Task details:
In this exercise, restate the listing word for word.

Records to process:
Organism: Homo sapiens
Source: Enrichr library Rummagene signatures
Set type: gene sets mined from supplementary tables of open-access papers
Resource: https://rummagene.com/

Labelled up (391):
AAMP, AASDHPPT, ABCB1, ACCSL, ACTL6A, ACTR2, AHSA1, AKIRIN2, ALDH18A1, APOA1, APOC3, AQR, ARF4, ARHGAP11A, ARIH1, ARL6IP1, ARPIN, ART3, ASAP1, ASPM, ATG5, ATL2, AURKC, BAIAP2, BANF1,
BAZ1A, BCL2L10, BRCA2, BRD7, BTBD10, BUB1, BUB1B, BUB3, BYSL, C4A, C4B, C4B_2, C6, C7, C8G, C9, CAMK1, CASC3, CASP6, CBFB, CBLL1, CBLL2, CBX3, CCNB1, CCZ1,
CCZ1B, CDC123, CDC27, CDC40, CDC7, CDK11A, CDK11B, CDK9, CDKN2AIP, CENPE, CEP170, CEP44, CETN2, CHEK1, CHERP, CHMP2B, CKAP2, CLPX, CLYBL, CMTR1, COPG2, CRKL, CTAGE1, CTAGE15, CTAGE4,
CTAGE6, CTAGE8, CTAGE9, CTBP2, CTBS, CTNNB1, CTNNBL1, CTNND1, CTTN, CYB5B, DAB2IP, DBT, DCAF7, DCTPP1, DDX17, DDX21, DDX43, DHX30, DLG5, DNAJB4, DNMT1, DONSON, DPY30, DR1, DRAP1,
EIF4H, ENY2, ERH, ESPL1, ESS2, F11R, FBXL20, FDFT1, FEN1, FGA, FGG, FHIP1B, FMNL2, FUBP1, FYB2, FYN, GAR1, GCA, GFPT2, GLA, GLS2, GMNN, GNG2, GOLGA5, GOT1,
GTF2B, H1-8, H3-3A, H3-5, HELLS, HENMT1, HERC4, HMGB1, HMGB2, HMMR, HNRNPA1, HNRNPA1L2, HNRNPA1L3, HNRNPC, HNRNPCL1, HNRNPCL2, HNRNPCL4, HNRNPF, HNRNPR, HNRNPU, HP, HPR, HPX, HVCN1, IMPA1,
INHBA, INSRR, INTS3, IPO8, IQCB1, IRAG2, ISOC1, ITPRID2, JPH3, KANK1, KHDRBS2, KIF11, KIF14, KIF15, KIF18A, KIF20A, KIF20B, KIF23, KIF2C, KIF4A, KIF4B, KIFC1, KMT2C, KNSTRN, KPNA2,
KPNA7, KRT18, LAMB1, LEPROT, LIN28A, LLGL1, LMNB1, LONP2, LRRC40, LRRC42, LSR, LTV1, LZIC, MACROH2A2, MAP2K1, MAP2K7, MAPK14, MAPRE1, MASTL, MCM2, MCM6, MCMBP, MDK, MED6, MELK,
METTL14, METTL3, MIA2, MICU2, MKLN1, MKNK1, MORC3, MOS, MSH2, MSMO1, MTA3, MTRES1, MTREX, MTSS1, NANS, NAPRT, NBEAL2, NCOA2, NCOA3, NDC80, NEIL3, NGLY1, NPM1, NPM3, NUDT15,
NUF2, NUFIP2, NUP107, NUP133, NUP153, NUP160, NUP214, NUP35, NUP37, NUP42, NUP85, NUSAP1, ORC1, ORMDL1, PABPN1L, PACSIN2, PARL, PARP1, PBK, PCNA, PCNP, PITRM1, PLA2G4A, PLAA, PLK1,
PLRG1, PNP, POLR2A, POLR2C, POLR2J, POLR2J2, POLR2J3, PPIP5K2, PPP2CB, PPP2R1B, PPP4R3A, PRCP, PRKAR1A, PRKCH, PRPF3, PRPSAP2, PRRG1, PSMD5, PSMD9, PTTG1, PTTG2, PTTG3P, QKI, RAB21, RAB25,
RADIL, RAE1, RALA, RARS2, RBBP4, RBBP5, RBBP7, RBM17, RBM4B, RCBTB2, RCC2, RCN2, RCOR1, RFC4, RFK, RGS16, RHPN2, RHPN2P1, RMC1, RNF113A, RPS6KA4, SACM1L, SAP30, SASS6, SBDS,
SCAF8, SEMA4C, SF3A3, SGF29, SH2B1, SH3BGRL, SH3PXD2A, SIN3A, SKA1, SLBP, SLC1A5, SLC25A13, SMARCA5, SMC1B, SMCHD1, SMN1, SMN2, SMU1, SNRNP40, SNRPC, SNRPF, SNX2, SPAST, SPECC1L, SPTLC1,
SRSF4, SSB, STAT3, STK35, STK38, STX12, STX3, STX6, STX7, STXBP5L, SUMO2, SUPT5H, SYNCRIP, SYTL4, TACC3, TADA3, TAF5, TARDBP, TARS1, TBC1D15, TBCC, TCERG1, TERF2IP, TESC, THOC3,
TIAL1, TIPIN, TMED4, TMEM109, TMEM33, TNPO1, TRAPPC3, TRMT5, TTC5, TUBAL3, TXNDC9, TYMS, TYW1, TYW1B, U2AF2, UBAC2, UBE2C, UBE2H, UBE2I, UBE2W, UBXN4, UHRF2, USP25, VAMP7, VCAN,
VRK1, WBP11, WDHD1, WDR19, WDR45B, WEE2, WTAP, XAB2, XPC, XPO4, YAP1, ZDHHC13, ZFAND2A, ZFAND5, ZSWIM3, ZWINT

Gene set: PMC8859466-Table 3.xlsx-Up list-Gene Name
Study: PMC8859466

The completed task:
Organism: Homo sapiens
Source: Enrichr library Rummagene signatures
Set type: gene sets mined from supplementary tables of open-access papers
Resource: https://rummagene.com/

Labelled up (391):
AAMP, AASDHPPT, ABCB1, ACCSL, ACTL6A, ACTR2, AHSA1, AKIRIN2, ALDH18A1, APOA1, APOC3, AQR, ARF4, ARHGAP11A, ARIH1, ARL6IP1, ARPIN, ART3, ASAP1, ASPM, ATG5, ATL2, AURKC, BAIAP2, BANF1,
BAZ1A, BCL2L10, BRCA2, BRD7, BTBD10, BUB1, BUB1B, BUB3, BYSL, C4A, C4B, C4B_2, C6, C7, C8G, C9, CAMK1, CASC3, CASP6, CBFB, CBLL1, CBLL2, CBX3, CCNB1, CCZ1,
CCZ1B, CDC123, CDC27, CDC40, CDC7, CDK11A, CDK11B, CDK9, CDKN2AIP, CENPE, CEP170, CEP44, CETN2, CHEK1, CHERP, CHMP2B, CKAP2, CLPX, CLYBL, CMTR1, COPG2, CRKL, CTAGE1, CTAGE15, CTAGE4,
CTAGE6, CTAGE8, CTAGE9, CTBP2, CTBS, CTNNB1, CTNNBL1, CTNND1, CTTN, CYB5B, DAB2IP, DBT, DCAF7, DCTPP1, DDX17, DDX21, DDX43, DHX30, DLG5, DNAJB4, DNMT1, DONSON, DPY30, DR1, DRAP1,
EIF4H, ENY2, ERH, ESPL1, ESS2, F11R, FBXL20, FDFT1, FEN1, FGA, FGG, FHIP1B, FMNL2, FUBP1, FYB2, FYN, GAR1, GCA, GFPT2, GLA, GLS2, GMNN, GNG2, GOLGA5, GOT1,
GTF2B, H1-8, H3-3A, H3-5, HELLS, HENMT1, HERC4, HMGB1, HMGB2, HMMR, HNRNPA1, HNRNPA1L2, HNRNPA1L3, HNRNPC, HNRNPCL1, HNRNPCL2, HNRNPCL4, HNRNPF, HNRNPR, HNRNPU, HP, HPR, HPX, HVCN1, IMPA1,
INHBA, INSRR, INTS3, IPO8, IQCB1, IRAG2, ISOC1, ITPRID2, JPH3, KANK1, KHDRBS2, KIF11, KIF14, KIF15, KIF18A, KIF20A, KIF20B, KIF23, KIF2C, KIF4A, KIF4B, KIFC1, KMT2C, KNSTRN, KPNA2,
KPNA7, KRT18, LAMB1, LEPROT, LIN28A, LLGL1, LMNB1, LONP2, LRRC40, LRRC42, LSR, LTV1, LZIC, MACROH2A2, MAP2K1, MAP2K7, MAPK14, MAPRE1, MASTL, MCM2, MCM6, MCMBP, MDK, MED6, MELK,
METTL14, METTL3, MIA2, MICU2, MKLN1, MKNK1, MORC3, MOS, MSH2, MSMO1, MTA3, MTRES1, MTREX, MTSS1, NANS, NAPRT, NBEAL2, NCOA2, NCOA3, NDC80, NEIL3, NGLY1, NPM1, NPM3, NUDT15,
NUF2, NUFIP2, NUP107, NUP133, NUP153, NUP160, NUP214, NUP35, NUP37, NUP42, NUP85, NUSAP1, ORC1, ORMDL1, PABPN1L, PACSIN2, PARL, PARP1, PBK, PCNA, PCNP, PITRM1, PLA2G4A, PLAA, PLK1,
PLRG1, PNP, POLR2A, POLR2C, POLR2J, POLR2J2, POLR2J3, PPIP5K2, PPP2CB, PPP2R1B, PPP4R3A, PRCP, PRKAR1A, PRKCH, PRPF3, PRPSAP2, PRRG1, PSMD5, PSMD9, PTTG1, PTTG2, PTTG3P, QKI, RAB21, RAB25,
RADIL, RAE1, RALA, RARS2, RBBP4, RBBP5, RBBP7, RBM17, RBM4B, RCBTB2, RCC2, RCN2, RCOR1, RFC4, RFK, RGS16, RHPN2, RHPN2P1, RMC1, RNF113A, RPS6KA4, SACM1L, SAP30, SASS6, SBDS,
SCAF8, SEMA4C, SF3A3, SGF29, SH2B1, SH3BGRL, SH3PXD2A, SIN3A, SKA1, SLBP, SLC1A5, SLC25A13, SMARCA5, SMC1B, SMCHD1, SMN1, SMN2, SMU1, SNRNP40, SNRPC, SNRPF, SNX2, SPAST, SPECC1L, SPTLC1,
SRSF4, SSB, STAT3, STK35, STK38, STX12, STX3, STX6, STX7, STXBP5L, SUMO2, SUPT5H, SYNCRIP, SYTL4, TACC3, TADA3, TAF5, TARDBP, TARS1, TBC1D15, TBCC, TCERG1, TERF2IP, TESC, THOC3,
TIAL1, TIPIN, TMED4, TMEM109, TMEM33, TNPO1, TRAPPC3, TRMT5, TTC5, TUBAL3, TXNDC9, TYMS, TYW1, TYW1B, U2AF2, UBAC2, UBE2C, UBE2H, UBE2I, UBE2W, UBXN4, UHRF2, USP25, VAMP7, VCAN,
VRK1, WBP11, WDHD1, WDR19, WDR45B, WEE2, WTAP, XAB2, XPC, XPO4, YAP1, ZDHHC13, ZFAND2A, ZFAND5, ZSWIM3, ZWINT

Gene set: PMC8859466-Table 3.xlsx-Up list-Gene Name
Study: PMC8859466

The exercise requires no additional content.